DDI1 (SGD:S000000945)
GO-CAM causal activity model. Organism: Saccharomyces cerevisiae S288C.

Annotated activities:
- DDI1 has SNARE binding [direct assay: PMID 10330187]
- DDI1 has aspartic-type endopeptidase activity; part of membrane protein proteolysis [direct assay: PMID 41530178]
- DDI1 has aspartic-type endopeptidase activity [direct assay, mutant phenotype: PMID 32193351]
- DDI1 acts in protein secretion [mutant phenotype: PMID 21094643]
- DDI1 acts in ubiquitin-dependent protein catabolic process [mutant phenotype: PMID 12051757]
- DDI1 acts in positive regulation of DNA replication [mutant phenotype: PMID 31276951]
- DDI1 acts in protein transport to vacuole involved in ubiquitin-dependent protein catabolic process via the multivesicular body sorting pathway [genetic interaction: PMID 29444958]
- DDI1 acts in protein transport to vacuole involved in ubiquitin-dependent protein catabolic process via the multivesicular body sorting pathway (input CPS1) [mutant phenotype: PMID 29444958]
- DDI1 acts in vesicle-mediated transport [mutant phenotype: PMID 10330187]
- DDI1 has polyubiquitin modification-dependent protein binding [direct assay, mutant phenotype: PMID 32193351]
- DDI1 has proteasome regulatory particle binding [direct assay: PMID 15964793]
- DDI1 has protein-macromolecule adaptor activity; input HO; input proteasome regulatory particle [direct assay: PMID 15964793]
- DDI1 has ubiquitin binding [direct assay: PMID 11323716]
Other statements:
- DDI1 (located in plasma membrane) [direct assay: PMID 10330187]
EC 2.4.1.178: hydroxymandelonitrile glucosyltransferase

Reaction catalysed:
- 4-hydroxymandelonitrile + UDP-alpha-D-glucose = taxiphyllin + UDP + H(+)
Other names: cyanohydrin glucosyltransferase
Comments:
- 3,4-Dihydroxymandelonitrile can also act as acceptor.
Class: Transferases (EC 2.-.-.-) > Glycosyltransferases (EC 2.4.-.-) > Hexosyltransferases (EC 2.4.1.-)
Rhea reactions: 4-hydroxymandelonitrile + UDP-alpha-D-glucose = taxiphyllin + UDP + H(+) (RHEA:15961)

• [TASK DETAILS] Retype, in the same exact form, the lines of the material above from the line holding "- DDI1 has polyubiquitin" through the line holding "- DDI1 has proteasome".

• [ANSWER TO THIS PROBLEM]
- DDI1 has polyubiquitin modification-dependent protein binding [direct assay, mutant phenotype: PMID 32193351]
- DDI1 has proteasome regulatory particle binding [direct assay: PMID 15964793]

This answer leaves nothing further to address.